The first and most obvious kind is unbalanced; open to player exploitation, outside of the developer’s projected cycle of challenge and reward. That’s the “good” kind of broken; it’s a tool for the player to experience content on their own terms rather than something categorically detrimental to the experience. It can be a problem when the exploits are too obvious, but if players have to find or research them on their own it usually increases rather than decreases enjoyment of the game–the challenge becomes figuring out how to beat encounters easily and the thrill becomes voluntarily reveling in these advantages. It increases the player’s sense of personal freedom when a developer doesn’t block off all the advantageous mechanical alleyways that make exploits possible. Bethesda’s been cracking down on the “good” kind of broken for a while now by removing or streamlining spellcrafting, enchantment, and the ability to make your character faster or bouncier; it’s not an outrageous assumption that they’ve been keeping flying out of the game because it’s just too hard to design encounters around.

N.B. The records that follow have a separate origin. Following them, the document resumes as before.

Reactions with no subsystem in an organism or community that the file does not name (part 94 of 95)
Subsystem of cochliobolus_maize_leaf_community (niazchebuet/mazie_CH), a genome-scale metabolic model of an organism or community that the file does not name. It holds 2349 reactions and 3344 genes.

2287. MR00136[r]
   Diacylglycerol + ATP ⇌ ADP + L-Phosphatidate + H+  (endoplasmic reticulum)
   Genes: GRMZM2G382537 or GRMZM5G825695 or GRMZM2G382537 or GRMZM5G827286 or GRMZM2G382537 or GRMZM2G073380 or GRMZM2G382537 or GRMZM2G094452 or GRMZM2G382537 or GRMZM5G800975 or GRMZM2G382537 or GRMZM2G114572 or GRMZM2G382537 or GRMZM2G000118 or GRMZM2G382537 or GRMZM2G057475 or GRMZM2G382537 or GRMZM2G128214 or GRMZM2G382537 or GRMZM2G088549 or GRMZM2G382537 or IDP325 or GRMZM2G382537 or GRMZM2G062429 or GRMZM2G382537 or GRMZM2G106578 or GRMZM2G382537 or GRMZM2G089860 or GRMZM2G382537 or GRMZM5G812553 or GRMZM2G382537 or GRMZM2G019562 or GRMZM2G382537 or GRMZM2G076911 or GRMZM2G382537 or GRMZM2G345725 or GRMZM5G825695 or GRMZM5G827286 or GRMZM5G825695 or GRMZM2G073380 or GRMZM5G825695 or GRMZM2G094452 or GRMZM5G825695 or GRMZM5G800975 or GRMZM5G825695 or GRMZM2G114572 or GRMZM5G825695 or GRMZM2G000118 or GRMZM5G825695 or GRMZM2G057475 or GRMZM5G825695 or GRMZM2G128214 or GRMZM5G825695 or GRMZM2G088549 or GRMZM5G825695 or IDP325 or GRMZM5G825695 or GRMZM2G062429 or GRMZM5G825695 or GRMZM2G106578 or GRMZM5G825695 or GRMZM2G089860 or GRMZM5G825695 or GRMZM5G812553 or GRMZM5G825695 or GRMZM2G019562 or GRMZM5G825695 or GRMZM2G076911 or GRMZM5G825695 or GRMZM2G345725 or GRMZM5G827286 or GRMZM2G073380 or GRMZM5G827286 or GRMZM2G094452 or GRMZM5G827286 or GRMZM5G800975 or GRMZM5G827286 or GRMZM2G114572 or GRMZM5G827286 or GRMZM2G000118 or GRMZM5G827286 or GRMZM2G057475 or GRMZM5G827286 or GRMZM2G128214 or GRMZM5G827286 or GRMZM2G088549 or GRMZM5G827286 or IDP325 or GRMZM5G827286 or GRMZM2G062429 or GRMZM5G827286 or GRMZM2G106578 or GRMZM5G827286 or GRMZM2G089860 or GRMZM5G827286 or GRMZM5G812553 or GRMZM5G827286 or GRMZM2G019562 or GRMZM5G827286 or GRMZM2G076911 or GRMZM5G827286 or GRMZM2G345725 or GRMZM2G073380 or GRMZM2G094452 or GRMZM2G073380 or GRMZM5G800975 or GRMZM2G073380 or GRMZM2G114572 or GRMZM2G073380 or GRMZM2G000118 or GRMZM2G073380 or GRMZM2G057475 or GRMZM2G073380 or GRMZM2G128214 or GRMZM2G073380 or GRMZM2G088549 or GRMZM2G073380 or IDP325 or GRMZM2G073380 or GRMZM2G062429 or GRMZM2G073380 or GRMZM2G106578 or GRMZM2G073380 or GRMZM2G089860 or GRMZM2G073380 or GRMZM5G812553 or GRMZM2G073380 or GRMZM2G019562 or GRMZM2G073380 or GRMZM2G076911 or GRMZM2G073380 or GRMZM2G345725 or GRMZM2G094452 or GRMZM5G800975 or GRMZM2G094452 or GRMZM2G114572 or GRMZM2G094452 or GRMZM2G000118 or GRMZM2G094452 or GRMZM2G057475 or GRMZM2G094452 or GRMZM2G128214 or GRMZM2G094452 or GRMZM2G088549 or GRMZM2G094452 or IDP325 or GRMZM2G094452 or GRMZM2G062429 or GRMZM2G094452 or GRMZM2G106578 or GRMZM2G094452 or GRMZM2G089860 or GRMZM2G094452 or GRMZM5G812553 or GRMZM2G094452 or GRMZM2G019562 or GRMZM2G094452 or GRMZM2G076911 or GRMZM2G094452 or GRMZM2G345725 or GRMZM5G800975 or GRMZM2G114572 or GRMZM5G800975 or GRMZM2G000118 or GRMZM5G800975 or GRMZM2G057475 or GRMZM5G800975 or GRMZM2G128214 or GRMZM5G800975 or GRMZM2G088549 or GRMZM5G800975 or IDP325 or GRMZM5G800975 or GRMZM2G062429 or GRMZM5G800975 or GRMZM2G106578 or GRMZM5G800975 or GRMZM2G089860 or GRMZM5G800975 or GRMZM5G812553 or GRMZM5G800975 or GRMZM2G019562 or GRMZM5G800975 or GRMZM2G076911 or GRMZM5G800975 or GRMZM2G345725 or GRMZM2G114572 or GRMZM2G000118 or GRMZM2G114572 or GRMZM2G057475 or GRMZM2G114572 or GRMZM2G128214 or GRMZM2G114572 or GRMZM2G088549 or GRMZM2G114572 or IDP325 or GRMZM2G114572 or GRMZM2G062429 or GRMZM2G114572 or GRMZM2G106578 or GRMZM2G114572 or GRMZM2G089860 or GRMZM2G114572 or GRMZM5G812553 or GRMZM2G114572 or GRMZM2G019562 or GRMZM2G114572 or GRMZM2G076911 or GRMZM2G114572 or GRMZM2G345725 or GRMZM2G000118 or GRMZM2G057475 or GRMZM2G000118 or GRMZM2G128214 or GRMZM2G000118 or GRMZM2G088549 or GRMZM2G000118 or IDP325 or GRMZM2G000118 or GRMZM2G062429 or GRMZM2G000118 or GRMZM2G106578 or GRMZM2G000118 or GRMZM2G089860 or GRMZM2G000118 or GRMZM5G812553 or GRMZM2G000118 or GRMZM2G019562 or GRMZM2G000118 or GRMZM2G076911 or GRMZM2G000118 or GRMZM2G345725 or GRMZM2G057475 or GRMZM2G128214 or GRMZM2G057475 or GRMZM2G088549 or GRMZM2G057475 or IDP325 or GRMZM2G057475 or GRMZM2G062429 or GRMZM2G057475 or GRMZM2G106578 or GRMZM2G057475 or GRMZM2G089860 or GRMZM2G057475 or GRMZM5G812553 or GRMZM2G057475 or GRMZM2G019562 or GRMZM2G057475 or GRMZM2G076911 or GRMZM2G057475 or GRMZM2G345725 or GRMZM2G128214 or GRMZM2G088549 or GRMZM2G128214 or IDP325 or GRMZM2G128214 or GRMZM2G062429 or GRMZM2G128214 or GRMZM2G106578 or GRMZM2G128214 or GRMZM2G089860 or GRMZM2G128214 or GRMZM5G812553 or GRMZM2G128214 or GRMZM2G019562 or GRMZM2G128214 or GRMZM2G076911 or GRMZM2G128214 or GRMZM2G345725 or GRMZM2G088549 or IDP325 or GRMZM2G088549 or GRMZM2G062429 or GRMZM2G088549 or GRMZM2G106578 or GRMZM2G088549 or GRMZM2G089860 or GRMZM2G088549 or GRMZM5G812553 or GRMZM2G088549 or GRMZM2G019562 or GRMZM2G088549 or GRMZM2G076911 or GRMZM2G088549 or GRMZM2G345725 or IDP325 or GRMZM2G062429 or IDP325 or GRMZM2G106578 or IDP325 or GRMZM2G089860 or IDP325 or GRMZM5G812553 or IDP325 or GRMZM2G019562 or IDP325 or GRMZM2G076911 or IDP325 or GRMZM2G345725 or GRMZM2G062429 or GRMZM2G106578 or GRMZM2G062429 or GRMZM2G089860 or GRMZM2G062429 or GRMZM5G812553 or GRMZM2G062429 or GRMZM2G019562 or GRMZM2G062429 or GRMZM2G076911 or GRMZM2G062429 or GRMZM2G345725 or GRMZM2G106578 or GRMZM2G089860 or GRMZM2G106578 or GRMZM5G812553 or GRMZM2G106578 or GRMZM2G019562 or GRMZM2G106578 or GRMZM2G076911 or GRMZM2G106578 or GRMZM2G345725 or GRMZM2G089860 or GRMZM5G812553 or GRMZM2G089860 or GRMZM2G019562 or GRMZM2G089860 or GRMZM2G076911 or GRMZM2G089860 or GRMZM2G345725 or GRMZM5G812553 or GRMZM2G019562 or GRMZM5G812553 or GRMZM2G076911 or GRMZM5G812553 or GRMZM2G345725 or GRMZM2G019562 or GRMZM2G076911 or GRMZM2G019562 or GRMZM2G345725 or GRMZM2G076911 or GRMZM2G345725
Biosynthesis of various antibiotics - Cellvibrio sp. KY-YJ-3
KEGG pathway cek00998
Organism: Cellvibrio sp. KY-YJ-3 (Prokaryotes > Bacteria > other Gammaproteobacteria > Cellvibrio)
Class: Metabolism > Biosynthesis of other secondary metabolites

## Reactions
- Anthraniloyl-CoA => 2-Methylquinolin-4-ol. Anthraniloyl-CoA + 2 Malonyl-CoA <=> 2-Methylquinolin-4-ol + 3 CO2 + 3 CoA (R12049, EC 2.3.1.-). Catalysed by acyl carrier protein: D0B88_05940, D0B88_05955, D0B88_12315.
- O-Phospho-L-serine => N-[(2S)-2-Amino-2-carboxyethyl]-L-glutamate. O-Phospho-L-serine + L-Glutamate <=> N-[(2S)-2-Amino-2-carboxyethyl]-L-glutamate + Orthophosphate (R11705, EC 2.5.1.140). Catalysed by N-(2-amino-2-carboxyethyl)-L-glutamate synthase: sbnA (D0B88_14045).
- N-[(2S)-2-Amino-2-carboxyethyl]-L-glutamate => L-2,3-Diaminopropanoate. N-[(2S)-2-Amino-2-carboxyethyl]-L-glutamate + NAD+ + H2O <=> 2-Oxoglutarate + L-2,3-Diaminopropanoate + NADH + H+ (R11655, EC 1.5.1.51). Catalysed by N-[(2S)-2-amino-2-carboxyethyl]-L-glutamate dehydrogenase: sbnB (D0B88_14055).
100. Transport of Inositol via Proton Symport, EC 2.6.1.42
   H+ [extracellular space] + myo-inositol [extracellular space] <=> H+ [cytosol] + myo-inositol [cytosol]
   Genes: g.244081.CDS.474
   MetaNetX MNXR3112

101. Inosine Transport in via Proton Symport, Reversible
   H+ [extracellular space] + Inosine [extracellular space] <=> H+ [cytosol] + Inosine [cytosol]
   Genes: g.244081.CDS.746
   MetaNetX MNXR100850

102. Lactose transport via PEP:Pyr PTS, EC 2.8.3.1
   Lactose [extracellular space] + Phosphoenolpyruvate [cytosol] => Lactose 6-phosphate [cytosol] + Pyruvate [cytosol]
   Genes: g.244081.CDS.1882 or g.244081.CDS.1789 or g.244081.CDS.1882
   MetaNetX MNXR3198

103. L-leucine reversible transport via proton symport
   H+ [extracellular space] + L-leucine [extracellular space] <=> H+ [cytosol] + L-leucine [cytosol]
   Genes: g.244081.CDS.609 or g.244081.CDS.2386
   MetaNetX MNXR3223

104. L-kynurenine transport in via proton symport reversible
   L-kynurenine [extracellular space] + H+ [extracellular space] <=> L-kynurenine [cytosol] + H+ [cytosol]

105. maltohexaose transport via ABC system
   ATP [cytosol] + H2O [cytosol] + Maltohexaose [extracellular space] => ADP [cytosol] + H+ [cytosol] + Maltohexaose [cytosol] + phosphate [cytosol]
   Genes: g.244081.CDS.2459 or g.244081.CDS.2196 or g.244081.CDS.2420 or g.244081.CDS.2514
   MetaNetX MNXR55687

106. Maltotriose transport via ABC system, EC 3.6.3
   ATP [cytosol] + H2O [cytosol] + maltotriose [extracellular space] => ADP [cytosol] + H+ [cytosol] + maltotriose [cytosol] + phosphate [cytosol]
   Genes: g.244081.CDS.2420 and g.244081.CDS.2196 and g.244081.CDS.2514 and g.244081.CDS.2459
   MetaNetX MNXR55689

107. maltose transport via ABC system, EC 3.6.3.19
   ATP [cytosol] + H2O [cytosol] + Maltose [extracellular space] => ADP [cytosol] + H+ [cytosol] + Maltose [cytosol] + phosphate [cytosol]
   Genes: g.244081.CDS.2420 or g.244081.CDS.2420 or (g.244081.CDS.2196 and g.244081.CDS.2514 and g.244081.CDS.2459)
   MetaNetX MNXR3403

108. maltose transport via PEP:Pyr PTS
   Maltose [extracellular space] + Phosphoenolpyruvate [cytosol] => Maltose 6-phosphate [cytosol] + Pyruvate [cytosol]
   Genes: g.244081.CDS.1036 and (g.244081.CDS.507 or g.244081.CDS.18 or g.244081.CDS.1416) and g.244081.CDS.1113 and (g.244081.CDS.18 or g.244081.CDS.507 or g.244081.CDS.1416)
   MetaNetX MNXR3404

109. mannotriose transport via ABC transporter
   ATP [cytosol] + H2O [cytosol] + mannotriose (beta-1,4) [extracellular space] => ADP [cytosol] + H+ [cytosol] + mannotriose (beta-1,4) [cytosol] + phosphate [cytosol]

110. D-mannose transport via PEP:Pyr PTS
   D-Mannose [extracellular space] + Phosphoenolpyruvate [cytosol] => D-Mannose 6-phosphate [cytosol] + Pyruvate [cytosol]
   Genes: g.244081.CDS.2380 or (g.244081.CDS.2159 and (g.244081.CDS.2054 or g.244081.CDS.2159) and g.244081.CDS.1113 and g.244081.CDS.2159 and g.244081.CDS.1036)
   MetaNetX MNXR3429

However, I doubt that’s why they got rid of levitation. Levitation in modern TES games stands to be the “bad” kind of broken. The increased demands of the engine require towns to be separate instances–you can’t just pass from the wilderness into the Imperial City because the Imperial City, outside its outer walls and very crude stand-ins for its inner structures, doesn’t exist in the main gameworld. Players essentially teleport to a separate gameworld when they interact with the outer gate; it’s only through environmental cues that the illusion of continuity is preserved. Flying over said gate and into the “city” will reveal the only thing that does exist in the main gameworld: a bunch of bleary-textured and totally inert buildings meant to look good from a distant ridge. This is the main obstacle to levitation in modern TES games, although I’m sure there are issues with draw distance as well–the old Morrowind trick of thick mist everywhere doesn’t really hold up in 2016, although some kind of attractive swirling maelstrom might do the trick.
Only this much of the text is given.